(AVAILABLE DATA begins)

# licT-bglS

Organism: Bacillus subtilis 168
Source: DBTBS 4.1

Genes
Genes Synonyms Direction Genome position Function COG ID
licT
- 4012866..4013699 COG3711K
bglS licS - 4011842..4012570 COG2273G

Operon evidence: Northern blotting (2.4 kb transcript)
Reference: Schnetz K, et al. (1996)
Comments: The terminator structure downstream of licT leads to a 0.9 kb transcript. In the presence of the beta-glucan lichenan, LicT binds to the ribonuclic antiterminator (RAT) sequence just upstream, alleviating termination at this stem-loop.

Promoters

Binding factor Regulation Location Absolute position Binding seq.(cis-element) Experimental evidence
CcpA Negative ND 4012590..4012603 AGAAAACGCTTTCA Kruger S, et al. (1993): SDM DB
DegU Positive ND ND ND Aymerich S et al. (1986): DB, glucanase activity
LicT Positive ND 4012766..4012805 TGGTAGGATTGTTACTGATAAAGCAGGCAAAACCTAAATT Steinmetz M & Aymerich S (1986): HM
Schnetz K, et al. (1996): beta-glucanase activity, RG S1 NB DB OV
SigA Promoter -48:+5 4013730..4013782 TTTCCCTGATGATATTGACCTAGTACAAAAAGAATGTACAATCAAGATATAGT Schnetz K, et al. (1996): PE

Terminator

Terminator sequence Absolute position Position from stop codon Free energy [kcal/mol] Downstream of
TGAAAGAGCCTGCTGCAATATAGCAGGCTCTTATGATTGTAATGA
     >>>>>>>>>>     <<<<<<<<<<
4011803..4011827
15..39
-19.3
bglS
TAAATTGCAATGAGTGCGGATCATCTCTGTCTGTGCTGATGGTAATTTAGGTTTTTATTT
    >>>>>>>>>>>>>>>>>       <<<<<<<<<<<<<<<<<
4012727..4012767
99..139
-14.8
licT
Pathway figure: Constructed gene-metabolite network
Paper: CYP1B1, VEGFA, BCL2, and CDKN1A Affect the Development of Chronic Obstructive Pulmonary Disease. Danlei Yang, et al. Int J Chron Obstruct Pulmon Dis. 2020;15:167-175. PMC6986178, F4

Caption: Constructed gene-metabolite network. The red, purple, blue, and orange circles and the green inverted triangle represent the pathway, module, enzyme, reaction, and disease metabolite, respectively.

(AVAILABLE DATA ends)

With the first line being the one containing "Operon evidence: Northern" and the last line the one containing "DegU Positive ND", transcribe exactly the lines above that fall in that range.

*EXERCISE OUTPUT*.
Operon evidence: Northern blotting (2.4 kb transcript)
Reference: Schnetz K, et al. (1996)
Comments: The terminator structure downstream of licT leads to a 0.9 kb transcript. In the presence of the beta-glucan lichenan, LicT binds to the ribonuclic antiterminator (RAT) sequence just upstream, alleviating termination at this stem-loop.

Promoters

Binding factor Regulation Location Absolute position Binding seq.(cis-element) Experimental evidence
CcpA Negative ND 4012590..4012603 AGAAAACGCTTTCA Kruger S, et al. (1993): SDM DB
DegU Positive ND ND ND Aymerich S et al. (1986): DB, glucanase activity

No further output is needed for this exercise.